One can only wonder why some so-called western “liberals” would write for years such incongruous nonsense about a dictatorship that is afraid of young citizens wearing white t-shirts and peacefully demanding their freedom of speech.
Go figure ..

Ps. lesson to meditate: the activists followed all the legal procedures to lawfully request a permit to organize a vigil. it was denied.





Online Activism Meets Real World Activism: A Day Against Censorship

23 05 2010

@Slim404 Amamou

Tunisian activists geared up to organize a peaceful demonstration against censorship as part of the May 22 worldwide event announced to be the day against Tunisia’s “Ammar 404”: an imaginary person tunisians have created to symbolize their country’s world class filtering of the internet, and a pun on error 404 users get when they try to access censored content online.

manif22mai.wordpress.org

On May 21 in Tunis, bloggers @Slim404 Amamou, Yassine Ayari, and Lina Ben Mhenni filed duly filled forms to request a permit to demonstrate on May 22 as part of the protest. Unfortunately, or predictably, Slim and Yassine were detained by the police on sight for several hours and ultimately renounced their attempt as it was made clear to them that they will not be issued a permit and that their attempt is “forbidden.” They were interrogated, threatened as Slim relates in this video.
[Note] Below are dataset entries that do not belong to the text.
Organism: Mus musculus (genes given as human orthologs)
Source: Harmonizome dataset MPO Gene-Phenotype Associations
Set type: phenotype
Association: gene-phenotype associations from phenotyping studies of knockout mice
Measurement: association by various assays depending on phenotype

Genes (17):
- MFSD2A (MFSD2 lysolipid transporter A, lysophospholipid)
- PLIN5 (perilipin 5)
- TBC1D1 (TBC1 domain family member 1)
- ACADS (acyl-CoA dehydrogenase short chain)
- C5AR2 (complement C5a receptor 2)
- HADH (hydroxyacyl-CoA dehydrogenase)
- ACOT11 (acyl-CoA thioesterase 11)
- ACACB (acetyl-CoA carboxylase beta)
- NR1I3 (nuclear receptor subfamily 1 group I member 3)
- CEACAM1 (CEA cell adhesion molecule 1)
- OMA1 (OMA1 zinc metallopeptidase)
- LCLAT1 (lysocardiolipin acyltransferase 1)
- CERS6 (ceramide synthase 6)
- PPARA (peroxisome proliferator activated receptor alpha)
- RGS16 (regulator of G protein signaling 16)
- AKT1 (AKT serine/threonine kinase 1)
- PANK1 (pantothenate kinase 1)

Gene set: abnormal lipid oxidation
anomaly in the process of removal of one or more electrons from a lipid, with or without the concomitant removal of a proton or protons, by reaction with an electron-accepting substance, by addition of oxygen or by removal of hydrogen (Mammalian Phenotype Ontology, MP_0010951)
Link: http://www.informatics.jax.org/searches/Phat.cgi?id=MP:0010951
Gene set: Glycosphingolipid biosynthesis
Species: Homo sapiens
Database: Harmonizome dataset Reactome Pathways 2024
Link: https://reactome.org/PathwayBrowser/#/R-HSA-9840309
Set type: pathway
Association: protein-pathway associations from curated pathways
Measurement: association by literature curation

Genes (19):
- A4GALT (alpha 1,4-galactosyltransferase (P1PK blood group))
- B4GALNT1 (beta-1,4-N-acetyl-galactosaminyltransferase 1)
- B3GNT5 (UDP-GlcNAc:betaGal beta-1,3-N-acetylglucosaminyltransferase 5)
- GAL3ST1 (galactose-3-O-sulfotransferase 1)
- ST6GALNAC6 (ST6 N-acetylgalactosaminide alpha-2,6-sialyltransferase 6)
- B4GALT6 (beta-1,4-galactosyltransferase 6)
- CERK (ceramide kinase)
- B3GALNT1 (beta-1,3-N-acetylgalactosaminyltransferase 1 (Globoside blood group))
- UGCG (UDP-glucose ceramide glucosyltransferase)
- UGT8 (UDP glycosyltransferase 8)
- B4GALT5 (beta-1,4-galactosyltransferase 5)
- ST3GAL5 (ST3 beta-galactoside alpha-2,3-sialyltransferase 5)
- ST3GAL3 (ST3 beta-galactoside alpha-2,3-sialyltransferase 3)
- FUT1 (fucosyltransferase 1 (H blood group))
- B3GALT4 (beta-1,3-galactosyltransferase 4)
- ST8SIA5 (ST8 alpha-N-acetyl-neuraminide alpha-2,8-sialyltransferase 5)
- ST3GAL2 (ST3 beta-galactoside alpha-2,3-sialyltransferase 2)
- FUT2 (fucosyltransferase 2 (H blood group))
- ST6GALNAC5 (ST6 N-acetylgalactosaminide alpha-2,6-sialyltransferase 5)
Pathway: BIOCARTA_NUCLEARRS_PATHWAY
Species: Homo sapiens
Database: MSigDB C2, Enrichment Map gene sets

Genes (33):
NR1H3, ABCD3, ABCG1, ABCA1, CYP4A22, NR0B2, ABCB4, ABCD2, RARA, CYP2B6, ABCG5, RARG, CYP8B1, PPARD, ABCB11, PPARA, ABCC2, RARB, ABCC3, CYP26A1, CYP1A2, VDR, NR1I2, CYP27B1, CYP4A11,
CYP2E1, CYP2C9, ABCB1, NR1H4, CYP24A1, CYP3A4, PPARG, NR1I3
# NAD+ synthase (glutamine-hydrolyzing) activity

Organism: Canis lupus familiaris
Source: Gene Ontology annotations
Aspect: molecular function
Evidence codes: IEA electronic annotation

Catalysis of the reaction: deamido-NAD+ + L-glutamine + ATP + H2O = L-glutamate + AMP + diphosphate + NAD+ + H+.

Genes annotated directly (1):
- NADSYN1 (NAD synthetase 1): enables, IEA

Identifier: GO:0003952
Synonyms: NAD synthase (glutamine-hydrolyzing) activity
Parent terms: is a carbon-nitrogen ligase activity, with glutamine as amido-N-donor
RNY1, GHET1, ZNF282, ZNF212, ENSG00000288997, ZNF767P, KRABD3, ACTR3C, LRRC61, ENSG00000188707, ZNF775, ZNF775-AS1, ENSG00000284048, ABCB8, AC010973.1, NUB1, WDR86, WDR86-AS1, ENSG00000240132, PRKAG2, ENSG00000239911, GALNT11, KMT2C, FABP5P3, XRCC2,
RN7SL845P, PAXIP1, PAXIP1-DT, ENSG00000278998, LOC389602, ENSG00000243479, ENSG00000229365, ENSG00000289418, ZNF596, ENSG00000223508, AC004908.2, ENSG00000288985, ENSG00000279852, ANGPT2, AGPAT5, ENSG00000249898, ENSG00000291048, PRAG1, CLDN23, ENSG00000248538, RNU6-1084P, FAM167A-AS1, AC069185.1, CTSB, ENSG00000255144,
DLC1, AC011586.1, FGF20, MICU3, ENSG00000289225, VPS37A, CNOT7, SLC7A2, MTUS1, MTUS1-DT, ENSG00000254054, PCM1, ASAH1, SH2D4A, CSGALNACT1-AS1, DMTN, NUDT18, REEP4, AC087854.1, AC037459.4, SORBS3, AC105046.1, ENSG00000253125, RN7SL303P, LOC254896,
ENSG00000284956, CHMP7, NEFL, PPP2R2A, DPYSL2, CHRNA2, CLU, MIR3622B, MIR3622A, ESCO2, RNU6-1276P, NUGGC, ZNF395, RPL36AP32, KIF13B, MIR3148, MBOAT4, AC090820.2, UBXN8, WRN, PURG, RNF122, LOC124902062, AC124067.4, AC137579.2,
PLPBP, RN7SL709P, EIF4EBP1, AP006545.3, RNU6-323P, DDHD2, AC084024.4, LETM2, AC069120.1, AC087518.1, TCIM, KAT6A, POLB, VDAC3, AC103843.1, FNTA, POMK, ATP6V1G1P2, ENSG00000248347, ENSG00000253817, SPIDR, ENSG00000286878, SNTG1, ENSG00000289095, ENSG00000253924,
RB1CC1, ENSG00000288818, MRPL15, LINC00968, ENSG00000253821, AC104051.1, UBXN2B, CYP7A1, SDCBP, CA8, CHD7, LINC00251, MTFR1, TRIM55, VCPIP1, C8orf44-SGK3, C8orf44, SGK3, CSPP1, COPS5, AC022874.1, SLCO5A1, SLCO5A1-AS1, ENSG00000288966, LACTB2,
XKR9, ENSG00000285579, TERF1, RDH10, RDH10-AS1, STAU2-AS1, UBE2W, ENSG00000258677, ENSG00000286113, ELOC, PEX2, ENSG00000288756, AC062004.1, PKIA, IL7, ENSG00000285744, LOC101927040, LOC124901966, AC009812.1, ZNF704, LOC105375924, SLC10A5, CHMP4C, SNX16, LINC02235,
E2F5, CA13, ENSG00000258256, WWP1, ENSG00000254088, TMEM64, OTUD6B, OTUD6B-AS1, MIR4661, SLC26A7, CIBAR1, CIBAR1-DT, RBM12B, RBM12B-DT, RBM12B-AS1, RPL34P18, GEM, FSBP, VIRMA, VIRMA-DT, PLEKHF2, CFAP418, CFAP418-AS1, NIPAL2, RPL19P14,
COX6C, AC105328.1, RNF19A, MIR4471, PABPC1, YWHAZ, SLEAR, ENSG00000202360, UBR5, ENSG00000253633, RNU6-1224P, KLF10, LOC101927245, ENSG00000253320, FZD6, LOC105369147, ENSG00000255105, AC091010.1, NUDCD1, SYBU, ENSG00000248050, EXT1, MAL2, SNTB1-AS2, ENSG00000253819,
ZHX2, ENSG00000272384, DERL1, ZHX1, ATAD2, KLHL38, TMEM65, NSMCE2, WASHC5, ENSG00000253111, PCAT2, POU5F1B, CCAT2, CASC11, MYC, ENSG00000243402, AF228727.1, PHF20L1, RPL32P20, ENSG00000283197, ZFAT, AC083843.2, CHRAC1, ENSG00000280035, ENSG00000243328,
ZNF696, ENSG00000272172, MAFA, ZC3H3, RN7SKP175, AC067930.8, EEF1D, TIGD5, PUF60, ENSG00000287222, AC234917.1, PLEC, SHARPIN, MAF1, MROH1, ADCK5, VPS28, ZFTRAF1, AC084125.1, C8orf82, RPL8, MIR6850, C8orf33, DDX11L5, KANK1,
LOC124902108, AL161725.2, RNU6-1327P, RN7SL592P, ENSG00000232104, PLPP6, MIR101-2, AL158147.1, AL136980.1, BRD10, MIR4665, RANBP6, UHRF2, RPL23AP57, ENSG00000232946, DMAC1, LURAP1L-AS1, CNTLN, HAUS6, MLLT3, FOCAD-AS1, SNORA30B, ENSG00000277653, AL451137.2, IFT74,
PLAA, IFT74-AS1, C9orf72, ENSG00000280683, TZMP1, NDUFB6, CHMP5, BAG1, UBE2R2, RNU4ATAC11P, SNORD121B, GALT, ENSG00000258728, RUSC2, HRCT1, PAX5, ENSG00000232920, ZCCHC7, LOC105376034, RNU6-677P, AL513165.1, TOMM5, ENSG00000256966, SHB, ENSG00000291061,
ENSG00000176007, ENSG00000243085, ENSG00000237846, ENSG00000284116, FRG1JP, ZNG1E, PABIR1, FXN, ENSG00000285130, MAMDC2-AS1, KLF9, ENSG00000229814, ABHD17B, C9orf85, GDA, LOC101927234, ALDH1A1, AL451127.2, AL451127.1, LOC101927358, RORB, TRPM6, OSTF1, RFK, PCA3,
PRUNE2, VPS13A-AS1, CEP78, ENSG00000289440, LNCARSR, TLE1, TLE1-DT, FRMD3, UBQLN1, UBQLN1-AS1, GKAP1, LOC124900638, KIF27, QNG1, ISCA1, TUT7, AL353752.2, CTSL, SPIN1, LOC124902204, AL390791.1, MIR3153, SECISBP2, SYK, AL355607.1,
ENSG00000289123, IARS1, RNU6-714P, ZNF484, ALOX15P2, FGD3, ENSG00000200570, AL583839.1, MIRLET7F1, MIRLET7A1, MIRLET7D, LINC02603, PCAT7, AL807757.2, AL353768.2, ENSG00000158169, AL161729.2, PTCH1, AL161729.1, AL354861.3, SLC35D2, PRXL2C, TSTD2, NCBP1, MIR6854,
TEX10, MSANTD3, PLPPR1, ENSG00000230328, NIPSNAP3B, ABCA1, AL359182.1, FSD1L, TAL2, TMEM38B, ENSG00000234323, RAD23B, ELP1, ABITRAM, EPB41L4B, ENSG00000213539, PALM2AKAP2, PTGR1, SHOC1, RNU6-710P, ENSG00000259953, HSDL2, ENSG00000230185, INIP, SNX30,
ZNF883, ENSG00000291094, ZFP37, RNF183, RGS3, ENSG00000237073, ENSG00000227482, AMBP, KIF12, ORM1, ORM2, TMEM268, ENSG00000289735, PSMD5, C5, GSN, NDUFA8, MORN5, AL359636.2, ZBTB6, MIR7150, PSMB7, ENSG00000236643, PBX3, ENSG00000229582,
AL589923.1, AL356309.2, NIBAN2, STXBP1, TOR2A, FPGS, ST6GALNAC6-1, SLC25A25, NAIF1, GOLGA2, SWI5, SLC27A4, GLE1, SPTAN1, LOC101929270, DYNC2I2, SET, TBC1D13, ENDOG, LRRC8A, KYAT1, PHYHD1, ENSG00000204055, LINC01503, ENSG00000226355,
LOC124900275, LOC105376292, FNBP1, AL136141.1, RNU6-881P, FAM78A, ENSG00000289000, PRRC2B, POMT1, RAPGEF1, RN7SL328P, SETX, MIR548AW, RALGDS, SURF4, FAM163B, DBH-AS1, VAV2, BRD3OS, BRD3, TMEM250, GPSM1, EGFL7, DIPK1B, TMEM141,
ENSG00000272896, CCDC183, ENSG00000273066, FBXW5, C8G, AL807752.2, SSNA1, ANAPC2, RNF224, NELFB, MT-TF, MT-RNR1, MT-ND1, MT-TL1, PLCXD1, PPP2R3B, AL732314.6, P2RY8, ENSG00000169084, ZBED1, GYG2, ARSH, ARSF, MID1, LOC105373133,
ENSG00000289959, OFD1, PIGA, LOC100132857, RPS6KA3, ENSG00000288832, SAT1, SAT1-DT, LOC127933115, KLHL15, PCYT1B, TAB3, DMD, RPGR, MID1IP1, AF241728.2, ENSG00000289570, AC092268.2, CASK, MAOB, NDP, MIR222, MIR221, ENSG00000236751, KRABD4,
RGN, UBA1, CDK16, UXT, UXT-AS1, ENSG00000291285, FTSJ1, WDR13, WAS, PQBP1, TIMM17B, PIM2, OTUD5, ENSG00000288908, WDR45, ENSG00000288053, MAGIX, MIR532, MIR188, CLCN5, DGKK, MAGED1, HUWE1, MAGED2, PFKFB1,
NBDY, SPIN3, SPIN4, AMER1, AL356317.2, AL158141.1, FOXO4, GJB1, HDAC8, ENSG00000285547, RN7SL648P, UPRT, ABCB7, PGK1, TSPAN6, ENSG00000225839, BTK, RPL36A, RPL36A-HNRNPH2, ARMCX5, ARMCX5-GPRASP2, SLC25A53, RIPPLY1, RBM41, COL4A5,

the Police demanded that Slim record a video asking people not to show up for the planned demonstration. Apparently, Slim had to negotiate the terms of this “friendly public service announcement.” Afterwards, he had to sign a document saying that he “understood that his call for a demonstration is wrong” and then he was driven out by the police to record that “friendly reminder to stay home” aimed to dissuade people from demonstrating.

On the following day, Aljazeera reported that the Tunisian police made a show of force in front of the Technology and Communication Ministry, the entity behind Tunisia’s state-built great firewall.

World media coverage for these events was scant, covered, Aljazeera hosted an hour long show opening a space for Tunisians to react to this new wave of protest. The show highlighted the Tunisian paradox: it was the first Arab country to introduce the internet, and as such became the pack leader in censorship.

The protest was not limited to Tunisia as tunisians took to the street to protest in several world capitals in front of their country’s embassies and consulates in Bonn, New York, Paris

While the world is busy debating the future of the Middle East and North Africa in light of pressing geopolitical conflicts, tunisians took matters into their hand using an impressive array of social media tools and techniques, they managed to translate online activism to real world actions in a peaceful and respectful way.  Not withstanding some grandiose pronouncements, world powers commitment to securing these freedoms for Arabs has so far been just hot air despite all the prattle about public diplomacy to “win minds and hearts” in the Arab World.

This post is dedicated to the memory of Tunisian dissident and internet activist Zouhair Yahyahoui.